CHAPTER VI.

PLANTAGENET PERIOD.—HENRY II. TO THE DEATH OF RICHARD I.

The period on which we now enter, called, in compliance with usage, the Plantagenet, might for our present purpose more strictly be named The Light Wine Period. And it is instructive; and might have served for instruction to certain of our legislators in the present reign, who first tried beer (houses) to put down spirit drinking, and then tried wine to put down spirits and beer. The facts of English history were disregarded, and these remedial expedients were adopted, in the light of which the irony of the Spartans pales, who to put down drunkenness made their slaves drunk, and then exhibited them as hideous examples.

We have seen that the traffic of wines with Bordeaux was brought about through the marriage of Henry II. with Eleanor of Aquitaine. That ‘great Provence dower,’ as Dante calls it, was the secret of the new trade with Guienne and Gascony, provinces which had both been erected into the dukedom of Aquitaine in the preceding century. The Normans were the great carriers. In the centre of the vessels that brought home the produce of the new English possessions in France were large fixed tanks (Pipæ gardæ), and right well did the sailors understand the process known as ‘sucking the monkey,’ or, in plain English, furtively drawing off the wine from its receptacle in course of transit. And they must have had plenty of choice, for amongst the wines imported were Muscadell, Malmsey, Rhenish, Dele, Stum, Wormwood, Gascony, Alicant, Canary, Sack, Sherry, and Rumney.

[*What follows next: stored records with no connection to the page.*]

# ZNF696 (zinc finger protein 696)

Organism: Homo sapiens
Source: ChEA3 tissue library, muscle
Content: genes co-expressed with the factor in samples of this tissue

Co-expressed genes (300):
TEX22, VN2R19P, PRSS57, RETN, LONRF2P2, MSGN1, RP11-589N15.1, PCMTD1P7, RP11-342F17.2, RP11-347H15.2, RP1-261G23.4, HPCA, DNAJB5P1, TMCC1P1, CYP2D7, MARK3P3, OR7E148P, RP11-511I11.1, EXOC5P1, TRGV10, AL358852.1, AC006427.2, RP11-259P6.3, RP5-1132H15.3, RP5-874C20.8,
H2BP2, HBZ, AC010522.1, RP11-1K3.1, F9, XXBAC-BPG248L24.12, CDPF1, GSTA9P, SDR16C5, C19orf81, CHST8, CAPSL, RP11-318A15.7, FRMPD2B, CTD-2213F21.1, CR1L, PMS2P2, CTD-2349B8.1, EPHX3, SCGN, AD000671.6, CCDC134, RP11-729L2.2, RP11-475E11.9, RP5-875O13.7,
FDXACB1, ZSCAN23, RP11-567M21.3, C2CD4B, PANO1, TRAF2, POU3F1, CD80, SEPTIN7P3, CCDC142, P2RY12, FOXD4L1, CYP2C8, SMIM21, C9, CCDC188, ADGRE3, RP11-490K7.4, FRMD7, BOLA1, C19orf44, AC003002.4, C8orf44-SGK3, KLHL35, P2RY13,
CCR10, ADGRF3, SLC16A14, DNAJC17, SFTPA1, QRICH1, RFESD, HOXA10-HOXA9, ZNF628, IL23A, RPS3P7, BRAT1, RP1-169K13.3, H2AC25, DNASE1L2, AC018755.18, MRPL55, GFRAL, GYPB, RP11-301M17.1, THAP12P7, SMG8, SYS1-DBNDD2, ATRIP, RBAK-RBAKDN,
RBM14-RBM4, WRAP53, UBTFL11, PMS2P7, ANKRD34A, WBP1, NPM1P14, AGAP14P, CTD-2554C21.1, FUT2BP, H4C9, ELMO3, ZIC4, KCNJ1, CCDC61, AKAP3, TUBA5P, ZNF474, CCDC71, HSPBP1, ABHD14A-ACY1, RP11-1305N21.3, PRCC, MAGED4, ZBED8L,
SIRT6, H1-12P, ZNRD2, TMEM79, ZBTB17, CCNB3, MAGIX, KDM4D, H2BC6, RP11-744K17.8, CYB5D2, TRO, IP6K2, CARD9, ARHGAP11B, TUSC1, SNHG33, TAF10, ZNF317, CATIP, AC009133.22, ABCB5, INTS5, B9D1, ACTRT3,
DBP, SUGP1, B3GNT8, ARHGEF40, MEPCE, AHSP, RBM42, S100A12, SCAND1, DUSP15, RP11-342F17.1, CBX8, RYKP1, DNAI7, RANBP1, TMEM187, LNP1, VSIG8, ODAD4, RP4-583P15.15, AQP11, GDF9, HPGDS, NEK8, TEFM,
SOX3, RP11-74C1.2, DPY19L2P3, TRMT10A, UST, SCUBE2, SPPL2B, PCDHB4, TUBBP1, H2AC12, AC008686.1, PPOX, AC104389.1, USF1, SEMA4A, PDCD7, RP11-174O3.3, RP11-834C11.7, TRAIP, SLC9B1, GPR156, TSC22D4, ZNHIT2, NEMP2, SH3BP5L,
MTERF2, DKC1, TELO2, MRFAP1, NCF1B, ZC3H11B, ZMYND19, RBMX, FASTKD4, HPS6, AFG2B, CTD-3105H18.16, HES7, AC003002.6, GRM3, MBD3, LBX2, TEX56P, UBALD1, DSCAML1, PHB2, MAGEE1, NOP53, RAB4B-EGLN2, H3C6,
ZNF747, MTCO1P11, SNX17, DDX39B, KMT5C, PRKAR1B, MCAT, LRRC14, UPF1, SEC24C, ZNF821, POP4, NPHP3-ACAD11, ZNF691, INO80B, TAF6L, FBXL19, THAP8, RTL1, DDAH2, NUDT4B, NUDT4P2, H2BC15, PFAS, NOP58,
CEP170P1, GJC2, MRPS12, RTEL1, UBAP2, TMEM223, SLC27A2, BPIFB1, ZNF2, TTPA, TOR2A, SLC66A1, SKIDA1, ABHD17A, CTC1, HBE1, ANTKMT, PEX16, POLDIP3, TRIM62, TRABD, ZNF771, ZBED8, H4C16, ZNF512B,
MED16, C10orf55, CCRL2, TMEM121B, NR2F6, NOP56, PPP1R16B, SRP68, RANBP3, BCAR1, IRF2BP1, SCAF1, CCDC28A-AS1, CTB-50L17.10, UQCC4, GPATCH3, SUPT5H, LENG9, CACYBPP2, CFAP119, TSSC4, SEPTIN7P9, H2BC18, TIGD5, PDE6B
Organism: Homo sapiens
Source: Enrichr library PFOCR Pathways 2023
Set type: genes read from a pathway figure of a published paper
Resource: https://pfocr.wikipathways.org/

Genes (15):
ANGPT2, ATF3, CCL3, CXCL1, CXCL12, CXCL2, EGR1, FN1, FOS, JUNB, LGALS3, MGP, PLAU, SIGIRR, SREBF1

Gene set: PMC6447179 F9
Study: PMC6447179
Set: mir1290
Species: Homo sapiens
Database: Harmonizome dataset GeneRIF Biological Term Annotations
Description: microRNA 1290. microRNAs (miRNAs) are short (20-24 nt) non-coding RNAs that are involved in post-transcriptional regulation of gene expression in multicellular organisms by affecting both the stability and translation of mRNAs. miRNAs are transcribed by RNA polymerase II as part of capped and polyadenylated primary transcripts (pri-miRNAs) that can be either protein-coding or non-coding. The primary transcript is cleaved by the Drosha ribonuclease III enzyme to produce an approximately 70-nt stem-loop precursor miRNA (pre-miRNA), which is further cleaved by the cytoplasmic Dicer ribonuclease to generate the mature miRNA and antisense miRNA star (miRNA*) products. The mature miRNA is incorporated into a RNA-induced silencing complex (RISC), which recognizes target mRNAs through imperfect base pairing with the miRNA and most commonly results in translational inhibition or destabilization of the target mRNA. The RefSeq represents the predicted microRNA stem-loop. [provided by RefSeq, Sep 2009] (NCBI Entrez Gene Database, 100302276)
Set type: biological term
Association: gene-biological term associations from literature-supported statements describing functions of genes
Measurement: association by literature curation

Genes (2):
- MIR1290 (microRNA 1290)
- MYLK (myosin light chain kinase)
Transcription factor: ZNF304 (zinc finger protein 304)
Species: Homo sapiens
Database: ChEA3 tissue library, urinary
Content: genes co-expressed with the factor in samples of this tissue

Co-expressed genes (300):
ZNF845, ZNF256, RRN3, BTBD3, ZNF416, MFAP3, ZNF322, CSNK2A1, ZKSCAN2, ZNF805, ZNF211, ANKRD18EP, ZNF614, ZNF525, ELOA, ZSCAN32, ZNF749, FEM1B, ALG10, PALB2, ZNF816, ZNF550, CERS6, KDM4A, RBM12,
C3orf38, ADO, ZNF317, RP1-152L7.5, ZNF420, CASP8AP2, RBAK, ZNF761, ZNF468, THAP12, ZNF134, SPIN4, GNPNAT1, ZNF57, CTD-3138B18.4, ZNF543, ZRANB1, KCTD20, ZNF137P, LRRC37A17P, API5, NUP50, ZNF146, WRN, OBI1,
TMEM167A, MIER3, ZNF41, LRRC37A16P, ZNF518A, POT1, HSPA14, ZNF551, ZNF417, ARK2N, ARL5B, ZNF12, CTD-2116N17.1, KLHL42, BEND3, JADE3, ZNF607, ULK4P3, ZNF816-ZNF321P, ZNF337, LL22NC03-80A10.6, DCTN5, ZNF813, TRMT5, EXD2,
RBM12B, AASDHPPT, NUS1, ZNF776, ZNF260, STARD5, RNF2, ZNF518B, EIF4B, KLRA1P, UNC119B, EIF2S3, ZFP90, ZBTB33, HMGN4, NBPF3, PANK3, BMS1, RP11-15H20.8, ZNF45, ZNF629, ERCC8, ZNF649, CCNT1, ORC3,
ZNF510, BEND3P3, NFYA, PGGT1B, CSNK1A1, PARP16, ZNF23, POFUT1, PARG, ZNF507, LRRC8B, MTERF1, ZNF28, ASB7, RIOX1, SLC30A5, ZBTB39, CTD-2331H12.8, ZNF267, SOCS4, SMAD5, SPTY2D1, RP11-27I1.4, ZNF180, ZNF512,
AMMECR1L, FBXW8, PTPN9, SHQ1, ZNF410, GAPDHS, TMED7-TICAM2, ZIK1, CCSAP, LA16C-306E5.2, IQCH, TUBGCP3, GRPEL2, OR2C3, YAP1, DCP2, ZNF699, DUXAP8, NARS2, PPP4R2, EIF2AK3, ATXN7L3B, ERI2, ULK4P2, AMOTL1,
RP11-618P13.1, CTD-2583A14.9, ZNF473, ZNF569, RPSAP41, ZNF140, POLR2B, NBPF1, RPL7P42, ZFP62, USP10, ZBTB34, ADAM21, TDH, CUL5, AC243587.1, HMGN2P5, GLUD1P3, PDPR, ALX3, ZBED4, CPSF1P1, CSNK1G1, ANKRD40, FAM168A,
NUDT21, ZNF772, MRPS31P4, ATMIN, C3orf80, ZCCHC18, IMPA1, BMS1P3, PARGP1, ZBTB1, CHSY3, PIK3R4, ZNF254, RAB11FIP2, ZNF596, OR7E12P, ZNF778, GTF3C2, FAM86HP, CRKL, GUCY2C, AGAP10P, TSSK2, AC093724.2, AC003002.6,
ZNF343, OCRL, FAM20B, STRIP1, ALG10B, AQR, MYOT, ZNRF2P2, ZNF112, RP11-1280N14.3, ZNF75D, NDUFV2P1, ZNF443, TBC1D2B, SMURF2P1, SIX4, ZNF718, ADNP2, CIBAR1, TAOK1, MISFA, ZNF92, CBLL1, ULK4P1, GTF3C4,
PLEKHA8, TEX21P, AGAP14P, B4GALT6, BMS1P21, ZNF613, ZNF138, RP11-96L14.7, FAM91A1, BMS1P2, RP11-145E5.5, RAB40A, MSH6, TMEM260, WDR82, C2orf69, RP11-458D21.5, AF011889.5, ADAM20P1, DHX57, CHML, MRPL35P3, ZNF174, DIS3L, RP11-55J15.2,
TAS2R12P, YTHDF3, ZBTB32, FASTKD5, ZNF664, PDXDC1, MORC2, RP11-266K4.1, RAET1G, RP1-302G2.5, KCNJ4, SMIM13, RFPL1, ZNF705EP, AC006116.27, RP11-113D6.10, RP11-1223D19.2, RP11-1277A3.2, RRN3P2, RP11-77K12.5, CTC-295J13.3, RP11-697N18.3, SLC39A9, FAM90A2P, H3P4,
RP11-508N22.9, LDHAL6FP, SMG8, ZSCAN9, PDK3, AP002884.2, AC055876.1, FAM86FP, FBXO28, RFPL3S, SLC25A1P5, RP11-343C2.9, PTPN11, WASHC5, SPTLC1P1, AC092835.2, CCDC192, TMPO, ZMYM4, ZKSCAN8, SUGT1P1, SIKE1, CTD-2313N18.7, MIPEPP3, RP11-844P9.2
19699293-TableS4
Homo sapiens, Harmonizome dataset GeneSigDB Published Gene Signatures

Study: PMID:19699293
Link: http://genesigdb.org/genesigdb/signaturedetail.jsp?signatureId=19699293-TableS4
Set type: PubMedID
Association: gene-PubMedID associations by PubMedID of publication reporting gene signature
Measurement: association by data aggregation

Genes (23):
IFITM1, IGFBP5, MMP9, HSD17B14, ECI2, OPN3, NPY1R, ALDH3A2, TSPYL5, ITGBL1, SCUBE2, TCN1, TK1, SLC37A1, CA9, RAD21, NUP210, INPP5J, FBP1, FGF18, EBF4, RERGL, CCNE2
inositol hexakisphosphate kinase activity
Homo sapiens, Gene Ontology annotations

Catalysis of the reaction: ATP + 1D-myo-inositol hexakisphosphate = ADP + diphospho-1D-myo-inositol-pentakisphosphate. The isomeric configuration of diphospho-1D-myo-inositol-pentakisphosphate (PP-IP5) is unknown.

Identifier: GO:0000828
Synonyms: IP6 kinase
Parent terms: is a phosphotransferase activity, phosphate group as acceptor; is a inositol phosphate kinase activity
Child terms with annotated genes: inositol hexakisphosphate 6-kinase activity (1); inositol hexakisphosphate 5-kinase activity (5); inositol hexakisphosphate 1-kinase activity (2)
Aspect: molecular function
Evidence codes: IBA biological aspect of ancestor; IDA direct assay; IEA electronic annotation; TAS traceable author statement

Genes annotated directly (8):
- IP6K1 (inositol hexakisphosphate kinase 1): enables, IDA PMID:10574768; TAS; IBA; IEA
- IP6K2 (inositol hexakisphosphate kinase 2): enables, IDA PMID:10574768; TAS; IBA; IEA
- IP6K3 (inositol hexakisphosphate kinase 3): enables, IDA PMID:11502751; TAS; IBA; IEA
- ITPKA (inositol-trisphosphate 3-kinase A): enables, IBA
- ITPKB (inositol-trisphosphate 3-kinase B): enables, IBA
- ITPKC (inositol-trisphosphate 3-kinase C): enables, IBA
- PPIP5K1 (diphosphoinositol pentakisphosphate kinase 1): enables, IDA PMID:17690096; TAS; IBA
- PPIP5K2 (diphosphoinositol pentakisphosphate kinase 2): enables, IDA PMID:17690096; TAS; IBA
# NEDD8 transferase activity

Organism: Homo sapiens
Source: Harmonizome dataset GO Molecular Function Annotations 2023
Set type: molecular function
Association: gene-molecular function associations from curated gene annotations
Measurement: association by literature curation

Catalysis of the transfer of NEDD8 from one protein to another via the reaction X-NEDD8 + Y --> Y-NEDD8 + X, where both X-NEDD8 and Y-NEDD8 are covalent linkages. (Gene Ontology, GO_0019788)

Genes (7):
- UBE2M (ubiquitin conjugating enzyme E2 M)
- UBE2F (ubiquitin conjugating enzyme E2 F (putative))
- RNF7 (ring finger protein 7)
- MDM2 (MDM2 proto-oncogene)
- AKTIP (AKT interacting protein)
- UBA3 (ubiquitin like modifier activating enzyme 3)
- RBX1 (ring-box 1)

Link: http://amigo.geneontology.org/amigo/term/GO:0019788
Organism: Rattus norvegicus
Source: Gene Ontology annotations
Aspect: molecular function
Evidence codes: IEA electronic annotation; ISO sequence orthology; ISS sequence or structural similarity

Genes annotated directly (1):
- Aadat (aminoadipate aminotransferase): enables, IEA; ISS; ISO

GO term: glycine:2-oxoglutarate transaminase activity
Catalysis of the reaction: glycine + 2-oxoglutarate = glyoxylate + L-glutamate.
Identifier: GO:0047958
Synonyms: glutamate-glyoxylate transaminase activity; glycine:2-oxoglutarate aminotransferase activity; L-glutamate:glyoxylate aminotransferase activity
Parent terms: is a amino acid transaminase activity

At the very time that the English were enjoying the wines of France, our French neighbours were reciprocally appreciative. William FitzStephen, in his Life of Thomas à Becket, states that when he went as chancellor into France to negotiate a royal marriage, two of the waggons which accompanied him were laden with beer in iron-bound casks for presents to the French, ‘who admire that kind of drink, for it is wholesome, clear, of the colour of wine, and of a better taste.’

To this period many writers refer the origin of

Distillation.

And, as in many other cases, when the inventors are unknown, the Arabians are at once accredited with the discovery. The argument probably runs thus—Alcohol, alchymy, alchymist, alembic, have all something in common; moreover, they all begin with al, and al is the Arabic article, therefore alcohol was invented by the Arabians. So high an authority as Gibbon (Decline and Fall) is of opinion that ‘they first invented and named the alembic for the purpose of distillation.’ Indeed, it is the commonly received opinion that their visionary hope of finding an elixir of immortal health led them to the discovery of alcohol, and entailed upon mankind a beverage which has proved to some a blessing, but to millions a curse.

But the derivation of the words is the history of their origin. Alembic is the Greek ἄμβιξ, a beaker, with the Arabic prefix al, which is intensive. Alcohol is the Hebrew Kaal (Chaldaic cohal), with the same prefix, and signifies something highly subtilised, pure spirit.[57] The Arabians owed much to other countries; they were rather restorers and improvers than inventors. They formed the link which unites ancient and modern literature; but their superstitious reverence for antiquity checked originality of ideas and freedom of thought. In respect of the discovery in question, it is certain that the invention preceded the days of the Saracens. Pliny very nearly described the process. Thus, he details the mode of obtaining an artificial quicksilver by distillation; and in another book (xv.), he speaks of the vapour arising from boiling pitch being collected on fleeces of wool spread over pots, and afterwards extracted from them by expression. Galen, the famous medical writer of the second century, speaks of distillation per descensum; while Zosimus, a writer of the fifth century, has given figures of a distilling apparatus which Borrichius has copied in his Hermetis et Ægyptiorum Chemicorum Sapientia.